Exercise instructions: Each line of the data below from the one holding "SPZ1 USP30 PTPN5" to the one holding "NDUFS7 PEDS1 PEDS1-UBE2V1", inclusive, is to be reproduced exactly; no other line belongs in the answer.

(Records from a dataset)
+++
Score below 0.1, mostly text-mined (1717):
PARP1 CRMP1 FUS GAD1 HCRT IFNG CXCL8 SLC11A2 P2RX7 PPARG REG1A SLC6A4 UTRN ULK1 DENR DNAJC13 DAPK2 MIR133B CALB1 CTNNB1 CYP1A2 ESR2 HIF1A HNMT LAMP2
MC1R PAEP TYR APLN USP24 LRRK1 EHMT1 ACMSD SERPINA3 ACTB ADRB2 ANG TSPO CASP9 CAT SCARB2 CHRNA4 CNR1 CNR2 DECR1 DYRK1A GIP GRIN2A GTF2H1 UBE2K
HSP90AA1 DNAJB1 LMX1A PSPN ROS1 S100B SLC1A2 TAC1 TGFB1 TLR2 SYNJ1 KHDRBS1 PDE10A LILRB1 TPPP SIRT3 NUP62 DCTN4 RMDN3 ZGLP1 LINC01672 AGER CAV1 CRYZ CYBB
GRM4 HMGB1 HTR2A IL17A LMX1B MEF2D MPO MSMB MAPK8 PSPH SLC6A2 STXBP3 CXCR4 RIDA STX1B BPIFA2 ACTG1 ACTG2 AQP4 CCK CST3 CYP1A1 DRD4 GLA GSTM2
AGFG1 MMP9 MT-CO2 NQO2 NNMT NTF3 NTS REST RPS27A STAT3 TBP UBC TFEB BECN1 SUCLA2 FHL5 CLOCK DNAJC6 MFN2 SIGMAR1 TOMM40 ACOT7 CHMP2B RMDN1 SYBU
PPP1R2C GSTO2 NMS RMDN2 ZFPM1 ACTBL2 CHCHD10 MIR221 MIR34B POTEKP MIR433 POTEM CCR2 A2M ADCYAP1 APOA1 ATF4 CREB1 CUX1 CYP2D7 DMRT1 ELAVL4 ELK3 EPHB1 FABP3
PTK2B FGF2 FKBP1A GLRX HP HSPA5 IAPP ICAM1 LAG3 LCN2 MMP3 NEDD4 NGFR NPY NPC1 SEPTIN4 PTPA MAPK3 KLK6 PSEN1 REN CX3CL1 CXCL12 SKP1 SYP
TCF3 PRDX2 TFRC VCP TRPV1 XBP1 PICALM CDK5R1 PHOX2B GSTO1 GDF15 DNAJB6 AKR1A1 OGA PLK2 SV2C SNHG1 DNM3 RHOT1 SLC2A9 NIF3L1 ZNF746 LINGO2 DNAJB1P1 RLS1
NEAT1 MALAT1 MIR205 MIR34A MIR4697 ACP3 ADH1B ADH1C AGT AGTR1 ALB APAF1 APEX1 APRT FAS BMAL1 ASAH1 AVP CALCA CASP1 CD38 CDKN2A CDKN2D CHRM3 CLU
CTSL CX3CR1 CYP2B6 DCTN1 DNMT1 MARK2 EPHB2 F2 FKBP1AP1 FKBP1AP2 FKBP1AP3 FKBP1AP4 FKBP4 FOXO1 FTL GAP43 GLUD2 GPX4 GRIA2 GRIN2D GRM2 HMOX2 FOXA2 IL1RN IL4
IL18 IREB2 LAMP1 LDLR LGALS4 LSAMP CYP4F3 MEFV MFAP1 NDUFV2 NEDD9 NRF1 NRGN OGDH OGG1 P2RX3 PEBP1 PCNA PDE4A PDYN CFP PIN1 PNOC SEPTIN5 PON2
PPARA PPARD PRKAA1 PRKAA2 PRKAB1 PRKAR2A PRKD1 PSMC4 PVALB RAB1A RAC1 MOK ATXN8OS SGCA SIAH1 SKIL SMN1 SMN2 SST TFR2 TIMP2 TRPC1 TSC2 UBB UCP2
VCAM1 VDAC1 VIPR2 WNT1 YWHAZ NR1I2 SEMA5A ATG12 MSC PPIG ATG5 BAG3 TOMM20 KEAP1 LRPPRC TRAP1 RAB10 FAF1 PSIP1 SBNO2 NCS1 MACF1 LRP10 PTPN22 NOX1
VPS41 COQ2 SGSM3 SLC40A1 PRRX2 DCDC2 ISYNA1 TLR9 SBNO1 USP40 PARL RTN4R RIC3 HSD3B7 DNAJC5 TMEM163 MAP1LC3B PROKR2 PACRG MIR195 MIR19B1 MIR200A MIR29C MIR135B WASH6P
HOTAIR WASHC1 PINK1-AS ACACA ADCYAP1R1 ADH4 AHR AKR1B1 ALOX5 APOB APOD KLK3 ARSA ASCL1 ATM ATOX1 ATP1A3 BAG1 BAX HCN2 BNIP3L CACNA1A CAPN1 CAST CBS
CCKAR CD19 CEBPB CTSC CHAT CHRNA5 CLK1 COL11A2 COL17A1 COX8A ATF2 CRY1 CSF3 CYP3A4 CD55 DAPK1 DDIT3 DNMT3B DPEP1 DPP4 DPYSL2 DRD5 TOR1A E2F1 EGF
EGR1 ELAVL2 ERG F2R F9 FAAH FCGR3A FOXO3 FOSL2 FXN AFF2 FTH1 GAD2 GALC GC OPN1MW CBLIF GLB1 GLUL GPX7 NR3C1 GRP PDIA3 HCLS1 NRG1
HK1 HK2 HLA-C NR4A1 FOXA1 HOXD13 HRES1 HTC2 HTR1B IDE IDUA IL2RA IL2RB IL7 IL13RA1 ISG20 ITGAM KCNJ6 KDR KRT7 LBP LGALS1 LGALS3 LIFR MEF2C
MFGE8 MIF CD200 MRC1 MTR MSRA MT-CYB MT-ND1 MT-ND2 MT-ND5 MTRR NUCLEOLIN NDUFA1 NDUFA2 NDUFS3 NDUFS4 NEFM NFKB1 NHS NOS3 NT5E NTRK2 NUCB2 GPR143 OPRL1
P2RX1 P2RX4 P2RX5 P2RY1 P2RY2 PCP4 PDC PLA2G1B PLD2 PLXNA2 POLB POMC POU2F1 PPID MAPK10 PSAP PSEN2 PSMB8 PTBP1 PTPRC RBM3 RENBP RFC1 TRIM27 RNASE1
RNASE4 SCD CCL5 SGTA SHMT1 SHMT2 SI ST3GAL2 SLC8A1 SLC16A1 SLC18A3 SLC22A1 SMARCA1 SNAP25 SNRNP70 SNRPF SOAT1 SOD3 SP1 SPG7 SPP1 SRY TAL1 TCOF1 TGFB2
TGM2 TIMP3 TLN1 TNFRSF1B TRAF2 TRH TTR TXN UBE2L3 UCHL3 USP1 VIM XIST ZNF184 RAB7A NELFE AXIN2 H3C1 H3C4 H3C3 H3C6 H3C11 H3C8 H3C12 H3C10
H3C2 KHSRP PDE8B B3GALT4 RIPK1 SPHK1 EIF2B3 H3C7 MGAM STBD1 NOL3 P2RX6 MAP3K13 XPR1 MFHAS1 GPR55 KLF4 HOMER1 ROCK2 SLC25A27 VPS26A HDAC4 ATG13 BMS1 USP15
HDAC6 PPIF ATP6AP2 RNF41 ABCA7 FST ARL6IP5 TXNIP NES PRSS21 TMED10 RAB32 RIPK3 HRH3 CHP1 MGLL NLRP1 P2RX2 TRIM32 HMGXB3 MPRIP ARC SRRM2 CD2AP BACE1
FBXO8 RNF11 SIGLEC7 MCAT RMC1 TAS2R13 TRAT1 GAL MZB1 SCLY IL23A SELENOT SHC3 GPR88 EGLN1 TMEM106B TMED9 TRPM7 CISD1 DNAJC12 SLC17A6 SEMA6A TRIB3 HIVEP3 NEUROG2
NOD2 FBRS HS1BP3 DDRGK1 SLC52A2 PANK2 TET1 COASY NDFIP1 RNF146 C19orf12 SESN2 PPP1R1B SYVN1 ATAD1 MIDN DNER FTMT OPN4 TXNRD3 CARD16 TPH2 CD200R1 SESN3 PWAR1
PLB1 MTIF3 ANKK1 PGP RAB7B HCAR2 ERCC6L2 MIR126 MIR132 MIR137 MIR185 MIR204 MIR21 MIR212 MIR22 MIR223 MIR27A MIR29A MIR326 BDNF-AS MIR494 MIR505 UCA1 MIR563 OPN1MW2
P2RX5-TAX1BP3 MIR4519 OPN1MW3 MTCO2P12 LINC02605 H3P13 ABCA1 AOC1 ASIC2 ACO1 ACO2 ADA ADAM10 ADORA1 TLE5 APLNR ALAD AMFR BIN1 ANGPT1 ANGPT2 ANK1 ANK2 ANXA5 APBB1
APC XIAP APOC3 AQP1 AQP9 AR ARF3 ARG1 ARR3 ARRB1 ASIP GET3 ATP5F1B ATP7A ATR ADGRB1 BCL2L1 BCR CFB BGLAP BMI1 BMP2 BMX DST BRAF
KLF9 C1R C4A C4B CA2 CA12 CALB2 CALCR CALD1 CALR CASP6 CASP7 CASP8 CASR CAV2 RUNX1 CCKBR CCND3 CD14 CD28 CD34 CD36 CD44 CD47 CD59
CD69 CDA CDK1 CDC42 CDK6 CDKN1A CDKN1B CEL CHI3L1 CHIT1 CHRNB3 CHRNB4 CLN3 CMA1 CCR3 CCR5 CCR7 ABCC2 CNGA1 CNTF KLF6 CPOX CRAT CRY2 CRYAB
CSF1 CSF1R CSNK1D CTNS CTRL CTSK CTSZ CXADR CYC1 CYLD CYP1B1 CYP2C19 CYP2C9 CYP3A5 CYP27B1 DAPK3 DAXX DBI DCC DCN TIMM8A DLD DMPK DOCK3 ATN1
DUSP2 DUSP8 DVL1 EEF1A1 EEF2 MEGF8 EGFR EHHADH EIF2B1 EIF4A2 EIF4E EIF4EBP1 ELAVL1 ELF4 ENDOG EPHX1 EPHX2 EPO EPRS1 ERBB2 ERBB3 ERN1 ESRRG MECOM EZH2
F2RL1 F12 FASN FCGR2B FCGR3B FDXR GPC4 FGF1 FGF8 FGF9 FGF13 FGG FKBP1B FKBP2 FKBP3 FKBP5 FLNB FN1 FPR2 FMR1 GAST G6PD GABBR1 B4GALNT1 GALNS
GATA2 GDF1 GFPT1 GHR GHSR GJB1 GJB2 GLI1 GLI2 GLS GLUD1 GNAL GNAQ GPR3 GPR6 UTS2R GPR17 MCHR1 GPER1 FFAR1 GRIK3 GRIN1 GRIN2C GRM3 GRM8
GSPT1 GSR GTF2H4 HSD17B10 HAS2 HCRTR1 HDAC1 HDAC2 HEXA HLA-A HLA-B HLA-DQB1 HLF HNF4A HNRNPA1 TLX2 HPD HSPA1B HSPA1L HSPB1 HSPB2 HTR6 IFNAR1 IGHG3 IKBKB
IL9 IL13 ITGB2 ITPR1 ITPR3 JUP KCNA5 KCNMA1 KIF2A KLK2 KNG1 KLC1 KRT10 KRT31 L1CAM LAD1 LAMB2 RPSA LCN1 LIF LIG4 LPA LPO LRP1 LRP6
LRPAP1 LTA LTF CD180 MAP1B MAP6 MARK1 MAS1 MATN3 MBP MCL1 DNAJB9 MAP3K3 RAB8A MGMT MICD MIP MAP3K11 KMT2A AFF1 AFDN NR3C2 MME MMP1 MMP2
MMP7 MMP8 MOG MSX1 MT1A MT1B MT1E MT2A MT3 NUDT1 MTHFD1 MTNR1B MTTP MT-TL1 MTX1 MYC MYCN MYD88 MYL4 MYOC NAGLU NBL1 NUBP1 NDN NEDD8
NEFH NEK1 NFE2 NFE2L1 NFKB2 NFKBIA NKTR NOTCH2 NOTCH4 NPAS2 NPM1 NPPA NPPB NPPC NPTX2 NTF4 NTRK1 NUCB1 OMP OPA1 OPRM1 P2RY6 P4HB PRDX1 PAH
SERPINE1 PAK1 REG3A PAWR PAX4 SERPINA5 PCMT1 PCNT PDB1 PDCD2 PDE7A PDE1B PDHA1 PDPK1 POLA1 PECAM1 SERPINF1 PER1 PGK1 PHB1 SLC25A3 PHF1 SERPINA1 PIGC PIK3C2B
PITX2 PKD1 PLAG1 PLD1 PLG PLEK SERPINF2 PLK1 FXYD1 PRRX1 PNMT PODXL POU5F1 MED1 PPBP PPP1R1A PPP2R2B PPP4C PPP3R1 PPY PRKACA PRKACB PRKAR1A PRKAR1B PRKCD
PRKCG MAP2K2 MAP2K6 MAP2K7 PRL PROC PROP1 PROS1 LGMN PRSS2 KLK7 HTRA1 PSG5 PSMA2 PSMB9 PSMC1 PSMD11 TAS2R38 PTGER2 PTGER4 PTH QSOX1 PTPN6 PTPRA PTX3
QDPR RAB3B RAB6A RAD51 RAD51B RAN RAP1B RAP2B RB1 REL RGS2 RGS4 RGS10 RHEB RING1 RNH1 RNY1 ROCK1 RPL32 RPS6 RPS6KB1 RRAS RTN1 RXRA S100A9
S100A10 SALL1 SAT1 SATB1 SCN1A SCN8A SCN9A CCL3 SEL1L SELE SELENOP SGK1 SHH SLC1A1 SLC1A6 SLC2A1 SLC2A4 SLC6A8 SLC6A11 SLC6A13 SLC7A1 SLC8A3 SLC11A1 SLC19A1 SLC20A2
SLC22A5 SMPD2 SMS SORL1 SOX2 SPN SPTBN1 ST13 STAT1 STAT4 STIM1 CDKL5 STXBP1 ABCC8 ADAM17 TACR1 TAF1 TAP1 CNTN2 DYNLT3 TEF TMBIM6 TF TFDP2 THAS
THBS1 THOP1 TIAL1 TIMP1 TKT TM7SF2 TPT1 CRISP2 NR2C1 HSP90B1 TRAF6 TRPC6 PHLDA2 TST TUBA4A TUFM TNFRSF4 TXNRD1 TYMS TYROBP UBE2V1 UBE3A UBTF UCN UCP1
UMOD UQCRFS1 UQCRH VGF VHL VIP VIPR1 VSNL1 WAS WFS1 WNT5A XK XRCC1 XRCC3 YWHAG YWHAH CNBP ZSCAN21 MAP3K12 PRDM2 LRP8 TUBA1A ST8SIA4 LAP CSRP3
FGF23 SLC7A5 SLC14A2 MLRL SYN3 GTPBP6 AXIN1 FZD4 NR0B2 NCK2 CUL1 DGKD CHST1 LGR5 PDXK CASK PRKRA USO1 PSMG1 TP63 HSD17B6 EIF3A PEA15 SNX3 TNFRSF14
FADD SNAP23 RGS9 FGF18 CCN6 ASAP2 FUBP1 EIF2B4 EIF2B2 EIF2S2 ENDOU MBD2 USP13 HSPB3 PGLYRP1 SOCS3 ERDA1 PIAS2 USP10 AIFM1 OSMR SLC16A7 SLC33A1 VAPB GPR37L1
TAOK2 LONP1 KL ADIPOQ COX5A SH3BP5 MAPK8IP1 TBX4 NPEPPS TMEM59 PTGES ISG15 HERPUD1 SART3 HDAC9 SETD1A CLSTN3 PHACTR2 PIEZO1 HEPH PSMD6 SV2B SRGAP3 RBM19 NCAPD2
SEC16A USP3 MVP NR1I3 SRA1 BCL2L11 ABCB6 PTPRU PQBP1 TRIM10 G3BP1 WASF2 TRIM13 EIF1 STX6 CALCOCO2 SPRY1 STUB1 DNAJA2 DLEU1 CCL26 NPM3 NDRG1 SPAG11B UBAC1
NXF1 CIB1 PROCR ARFGEF1 NPC2 SCGN TRIM3 YKT6 PTGES3 GJB6 CPLX1 PPP1R17 PPP1R13L MRPS30 JTB PNPLA6 SUGT1 PAPOLA RALBP1 PRDX3 COPS5 IMMT RAB35 STMN2 RER1
SLC2A6 PTGDR2 COPE ECD FKBP9 PDAP1 TUSC2 GABARAP GABARAPL2 RRAS2 DLGAP4 RPH3A SEPHS1 FAIM2 TNIK SMG1 SARM1 CUL9 KDM6B ACSBG1 SATB2 NEDD4L ZNF629 NCSTN DICER1
SIRT5 TPSD1 ATP1B4 ABCA5 TRAM1 ZFYVE26 SEC14L2 LPAR3 PDSS1 OPN3 MKRN2 LDOC1 PPP1R15A SLC7A11 PPIL2 MAFF ATXN10 NOCT ARIH1 TPSG1 PRDX5 BACE2 PART1 GORASP2 FBXO2
FBXO9 CHORDC1 SEC22A ATP2C1 ACAD8 B3GAT1 CACNG5 CACYBP PDE7B AGO2 GPR78 SIT1 RBMS3 TOX3 MAT2B TOR2A GIT1 ACAD9 FLVCR1 MCTS1 DBNL HIPK2 SETD2 SCG3 PYCARD
TBK1 USP25 EEF2K HOOK2 DPP7 PSAT1 UBQLN2 UBQLN1 SLC39A2 OBP2A VSX1 NOX4 ASAP1 SOST TMED7 ST8SIA3 NMD3 POLR1D TFB1M TRIM17 TRAPPC4 HSD17B7 SIRT7 RAB6B PPIL1
FKBP7 NUB1 TRAPPC2L VPS29 WWOX INPP5K IL17D PANK1 PPIL3 IMMTP1 H2BC12L TREM1 WNT4 FBXO42 UGT1A9 MARCHF5 NDE1 ANKHD1 HEATR3 ATG16L1 OXR1 THAP1 MTPAP MAP1S RCBTB1
ADI1 QRSL1 FBXW7 CHDH YOD1 TRPV6 GPRC5D SAGE1 SMPD3 SOX6 AMBRA1 ARFGAP1 MBD5 VPS11 PSENEN GPRC5C MYO5C MYDGF ZNF253 CTNNBL1 NPDC1 TCIM PNO1 PAK6 BMAL2
RGMA CASS4 TIGAR PGLYRP4 PELI1 ANKRD50 VN1R1 MCOLN1 CYP20A1 NDRG2 PPM1H ZNF512B NLN XPO5 GPR158 NUFIP2 NCEH1 SH3RF1 USP37 CWC22 GBA2 HAMP LSM2 DLGAP3 SNX6
ACE2 LGR6 HAPLN2 PROK2 FKBP10 NEUROD6 ANO3 TNMD SLC39A8 TINAGL1 XYLT2 TFB2M MS4A6A HIF3A CSMD1 PDIA2 RAPH1 DUSP26 ASPSCR1 FA2H DHRS11 BRCC3 FSD1 FYCO1 PAGR1
TIPE2 MCPH1 NEIL1 RTL10 LIN28A PEAK1 DHDDS ELOVL7 SLC8B1 TNKS2 ZNF436 TAS1R2 RAB1B SLC25A28 APH1B TLCD3B FSD1L KREMEN1 DTNBP1 MINDY4 ATP13A4 MAK16 MAP1LC3A ZGPAT EBPL
SPZ1 USP30 PTPN5 ORAI1 PPIL4 DNAJC14 CHRFAM7A MCU IL33 TRIM41 PLXNA4 DEPDC7 MTDH PRDM6 CADPS2 TGS1 NACC1 TRIM9 PGLYRP2 PGLYRP3 NUS1 RAB3IP MRGPRX3 MRGPRX4 EXOSC6
MTFMT GPR139 GNPDA2 GPR151 PXDNL SIRPA STK35 CACUL1 ZFP90 ZNF569 GLIS1 PDIK1L FBXO41 SHOC1 FSIP1 TMPRSS6 OXER1 DDX53 RHOV ARID2 MLKL CDCP2 PRSS55 TPCN2 ZUP1
GPRC6A IL27 LCLAT1 EBF3 PHYHD1 GK5 GPX6 MRGPRX1 SELENOH OR10A4 LYPD5 ZNF763 FBXW12 PPIL6 TMED10P1 RSPO2 CPP GOLGA6A NANOS3 HSD17B13 PFN3 SEPTIN14 AMIGO2 HCN1 TICAM2
NDUFS7 PEDS1 PEDS1-UBE2V1 UOX HSP90AB2P MIRLET7D MIR100 MIR107 MIR134 MIR142 MIR144 MIR15B MIR181A2 MIR183 MIR190A MIR19A MIR214 MIR217 MIR222 MIR27B MIR30A MIR30C1 MIR30C2 MIR30E MIR320A
MIR34C MIR96 VN1R17P GPR166P MIR148B MIR324 MIR331 MIR335 MIR342 PLF MIR425 FBXO48 MIR410 MIR520D MIR486-1 POU5F1P3 POU5F1P4 CCDC154 NORAD LINC00273 CXADRP1 SPAG11A OCM MIR545 MIR542
PARK12 MIR561 MIR579 MIR590 MIR599 MIR613 MIR625 MIR626 MIR634 ATXN8 POTEF PLIN4 MIR671 VTRNA2-1 MIR543 MUPP CD24 MIR1224 MFT2 TIMM23 C4B_2 TMED7-TICAM2 MIR3143 MICOS10-NBL1 MIR4639
ERVW-4 PGR-AS1 UCHL1-DT KLRK1-AS1 MIR8061 LOC102724334 LOC102724560 HAGLROS TP53COR1 APOA1-AS SNHG14 SIRT1-AS BUB1B-PAK6 LOC110366354 LOC110806262 H3P17 H3P42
+++
Task result:
SPZ1 USP30 PTPN5 ORAI1 PPIL4 DNAJC14 CHRFAM7A MCU IL33 TRIM41 PLXNA4 DEPDC7 MTDH PRDM6 CADPS2 TGS1 NACC1 TRIM9 PGLYRP2 PGLYRP3 NUS1 RAB3IP MRGPRX3 MRGPRX4 EXOSC6
MTFMT GPR139 GNPDA2 GPR151 PXDNL SIRPA STK35 CACUL1 ZFP90 ZNF569 GLIS1 PDIK1L FBXO41 SHOC1 FSIP1 TMPRSS6 OXER1 DDX53 RHOV ARID2 MLKL CDCP2 PRSS55 TPCN2 ZUP1
GPRC6A IL27 LCLAT1 EBF3 PHYHD1 GK5 GPX6 MRGPRX1 SELENOH OR10A4 LYPD5 ZNF763 FBXW12 PPIL6 TMED10P1 RSPO2 CPP GOLGA6A NANOS3 HSD17B13 PFN3 SEPTIN14 AMIGO2 HCN1 TICAM2
NDUFS7 PEDS1 PEDS1-UBE2V1 UOX HSP90AB2P MIRLET7D MIR100 MIR107 MIR134 MIR142 MIR144 MIR15B MIR181A2 MIR183 MIR190A MIR19A MIR214 MIR217 MIR222 MIR27B MIR30A MIR30C1 MIR30C2 MIR30E MIR320A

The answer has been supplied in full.